[Material supplied Boundary: Start]
Compound: Patellamide B
KEGG compound C15736

[Properties]
- Formula: C38H48N8O6S2
- Exact mass: 776.3138
- Mol weight: 776.9677
- Organism: Symbiont of L.patella

[Cross-references]
- CAS: 81098-23-9
- PubChem: 47205062
- ChEBI: 80065
- KNApSAcK: C00028808
- NIKKAJI: J674.660H
Inhibitors (-) in Corallococcus sp. EGB: acetonitrile (20%, 38.6% loss of activity) [Li 2015]; Ba2+ (1 mM, 11.1% loss of activity) [Li 2015]; Co2+ (1 mM, 68.3% loss of activity) [Li 2015]; Cr3+ (1 mM, 10.1% loss of activity) [Li 2015]; Cu+ (1 mM, 83.1% loss of activity) [Li 2015]; Cu2+ (1 mM, 89.8% loss of activity) [Li 2015]; DMSO (10%, 18.3% loss of activity) [Li 2015]; EDTA (10 mM, 83% loss of activity) [Li 2015]; ethanol (20%, 29.5% loss of activity) [Li 2015]; Fe2+ (1 mM, 74.7% loss of activity) [Li 2015]; Fe3+ (1 mM, 85.9% loss of activity) [Li 2015]; methanol (20%, 22.4% loss of activity) [Li 2015]; Mn2+ (1 mM, 35.2% loss of activity) [Li 2015]; Ni2+ (1 mM, 59.7% loss of activity) [Li 2015]; SDS (2 mg/ml, 46.5% loss of activity) [Li 2015]; Zn2+ (1 mM, 91.9% loss of activity) [Li 2015]
KM in Corallococcus sp. EGB: for soluble starch (Km-value: 6.61 mg/ml, pH 7.0, 50°C) [Li 2015]
Subunits in Corallococcus sp. EGB: x * 43000, SDS-PAGE [Li 2015]
Molecular weight in Corallococcus sp. EGB: 43000 Da (SDS-PAGE) [Li 2015]; 55460 Da (calculated from sequence) [Li 2015]
pH optimum in Corallococcus sp. EGB: 7 [Li 2015]
pH range in Corallococcus sp. EGB: 5-9 (pH 5.0: about 30% of maximal activity, pH 9.0: about 40% of maximal activity) [Li 2015]
Temperature optimum in Corallococcus sp. EGB: 50 °C (optimally active at 50°C in Tris-HCl buffer (50 mM, pH 7.0)) [Li 2015]
Temperature range in Corallococcus sp. EGB: 40-70 °C (40°C: about 50% of maximal activity, 70°C: about 30% of maximal activity) [Li 2015]
pI in Corallococcus sp. EGB: 6.45 (calculated from sequence) [Li 2015]
pH stability in Corallococcus sp. EGB: 5-10 (stable) [Li 2015]
Thermal stability in Corallococcus sp. EGB: 50 °C (stable below) [Li 2015]
Stability in Corallococcus sp. EGB: the enzyme is highly tolerant to high concentrations of salts, detergents, and various organic solvents [Li 2015]; the enzyme is still active in the presence of high salt concentrations, with 74% and 88% of its activity being retained in 1 M NaCl and KCl solutions, respectively, and 67% of its activity being retained in a 3 M KCl solution. The enzymatic activity is reduced when the NaCl concentration is 2 M [Li 2015]
Cloning in Corallococcus sp. EGB: expression in Escherichia coli BL21(DE3) with a hexahistidine tag [Li 2015]
Purification in Corallococcus sp. EGB: Ni-nitrilotriacetic acid affinity chromatography [Li 2015]
Application in Corallococcus sp. EGB: industry (applications in starch processing technologies because of its highly specific activity, halotolerance, unique substrate specificity, and end product pattern) [Li 2015]
L-valine biosynthesis

Organism: Arabidopsis thaliana
Source: AraCyc 15.0

Reactions in order:
1. H+ + 2 pyruvate => (S)-2-acetolactate + CO2 (EC 2.2.1.6; ACETOLACTSYN-RXN)
   enzyme: acetolactate synthase, encoded by AT2G31810.1, AT5G16290.1; evidence: computational
   enzyme: acetolactate synthase, encoded by AT3G48560.1; inhibited by L-isoleucine, L-valine, L-leucine; Km pyruvate 6330 µM; evidence: experimental, PMID 7767237, 16594052
2. (S)-2-acetolactate + NADPH + H+ => (2R)-2,3-dihydroxy-3-methylbutanoate + NADP+ (EC 1.1.1.86; ACETOLACTREDUCTOISOM-RXN)
   enzyme: ketol-acid reductoisomerase, encoded by AT3G58610.1; evidence: computational
3. (2R)-2,3-dihydroxy-3-methylbutanoate => 3-methyl-2-oxobutanoate + H2O (EC 4.2.1.9; DIHYDROXYISOVALDEHYDRAT-RXN)
   enzyme: dihydroxyacid dehydrogenase, encoded by AT3G23940.1; evidence: author statement
4. L-glutamate + 3-methyl-2-oxobutanoate <=> L-valine + 2-oxoglutarate (EC 2.6.1.42; BRANCHED-CHAINAMINOTRANSFERVAL-RXN)
   enzyme: branched-chain amino acid aminotransferase, encoded by Atbcat-2 (AT1G10070.1), Atbcat-3 (AT3G49680.1); located in chloroplast; evidence: experimental, PMID 12068099
   enzyme: branched-chain-amino-acid transaminase, encoded by Atbact-5 (AT5G65780.1); located in chloroplast; evidence: experimental, PMID 12068099
   enzyme: branched-chain-amino-acid transaminase, encoded by AT3G05190.1, AT5G27410.2; evidence: computational
   enzyme: branched-chain amino acid aminotransferase, encoded by Atbcat-1 (AT1G10060.2); located in mitochondrion; evidence: experimental, PMID 15821880, 12068099

Genes (11): AT2G31810, VAT1, CSR1, AT3G58610, AT3G23940, BCAT-2, ATBCAT-5, AT3G05190, BCAT3, AT5G27410, BCAT-1

Identifier: VALSYN-PWY
Pathway class: L-valine Biosynthesis
Part of: superpathway of branched chain amino acid biosynthesis; superpathway of isoleucine and valine biosynthesis
Linked pathways: 3-methyl-2-oxobutanoate -> L-leucine biosynthesis
Evidence: author statement, experimental
References: PMID 7767237, 16594052, 12068099

Summary:
All three branched-chain amino acids, leucine, isoleucine and valine, are essential amino acids, which human and animals must obtain from their diet. The biosynthesis pathways in plants are largely inferred from microbial pathways. Valine and leucine are both derived from pyruvate. Their biosynthesis shares the same initial steps. On the other hand, isoleucine is derived from threonine. However, the isoleucine biosynthesis pathway is almost parallel to valine biosynthesis, except for its first step which involves a threonine deaminase. These two pathways share four common enzymes, each enzyme has dual substrate specificity.

Many steps in the branched-chain amino acid biosynthesis pathways are commercially significant targets for herbicides. They include threonine deaminase, acetolactate synthase, and ketol-acid reductoisomerase. 

This pathway occurs in plastids.
miRNAs regulating the PI3K/AKT/mTOR signaling pathway
The Role and Mechanisms of miRNAs on Ovarian Granulosa Cells: A Literature Review. Siyu Chen, et al. Genes (Basel). 2026 Feb;17(2). PMC12940779, F1

miRNAs regulating the PI3K/AKT/mTOR signaling pathway. This schematic illustrates complex post-transcriptional regulation of the central PI3K/AKT/mTOR cascade by multiple miRNAs. Inhibitory miRNAs (red lines) suppress pathway components: let-7d-3p targets TLR4; miR-431 targets IRS2; miR-10b targets PAI-1; miR-101-3p targets STC1; and PTEN acts as a natural brake by converting PIP3 to PIP2. Modulatory miRNAs (black arrows) target regulatory nodes: miR-126-3p targets PIK3R2; miR-29 targets PTX3; miR-21-3p targets VEGFA; miR-103 modulates mTOR; miR-15a-5p targets IRS1; miR-383-5p targets CIRP; and miR-486-5p targets APPL1. Upon activation, PI3K phosphory lates PIP2 to PIP3, leading to AKT phosphorylation and mTORC1 activation. Downstream effectors regulate proliferation, survival, and metabolism

Automatic matches of the figure's words to Homo sapiens gene names (unchecked): IRS2, TLR4, PTEN, STC1, PTX3, IRS1, VEGFA, MTOR, HIF1A
Automatic matches of the figure's words to Mus musculus gene names (unchecked): Irs2, Tlr4, Pten, Stc1, Ptx3, Irs1, Vegfa, Mtor, Hif1a, Myc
[Material supplied Boundary: End]
• [What you are asked to do]: The answer must consist of the lines from the one with "The Role and" through the final line of the entries above, exactly as they are, and nothing else.

• [Expected answer]:
The Role and Mechanisms of miRNAs on Ovarian Granulosa Cells: A Literature Review. Siyu Chen, et al. Genes (Basel). 2026 Feb;17(2). PMC12940779, F1

miRNAs regulating the PI3K/AKT/mTOR signaling pathway. This schematic illustrates complex post-transcriptional regulation of the central PI3K/AKT/mTOR cascade by multiple miRNAs. Inhibitory miRNAs (red lines) suppress pathway components: let-7d-3p targets TLR4; miR-431 targets IRS2; miR-10b targets PAI-1; miR-101-3p targets STC1; and PTEN acts as a natural brake by converting PIP3 to PIP2. Modulatory miRNAs (black arrows) target regulatory nodes: miR-126-3p targets PIK3R2; miR-29 targets PTX3; miR-21-3p targets VEGFA; miR-103 modulates mTOR; miR-15a-5p targets IRS1; miR-383-5p targets CIRP; and miR-486-5p targets APPL1. Upon activation, PI3K phosphory lates PIP2 to PIP3, leading to AKT phosphorylation and mTORC1 activation. Downstream effectors regulate proliferation, survival, and metabolism

Automatic matches of the figure's words to Homo sapiens gene names (unchecked): IRS2, TLR4, PTEN, STC1, PTX3, IRS1, VEGFA, MTOR, HIF1A
Automatic matches of the figure's words to Mus musculus gene names (unchecked): Irs2, Tlr4, Pten, Stc1, Ptx3, Irs1, Vegfa, Mtor, Hif1a, Myc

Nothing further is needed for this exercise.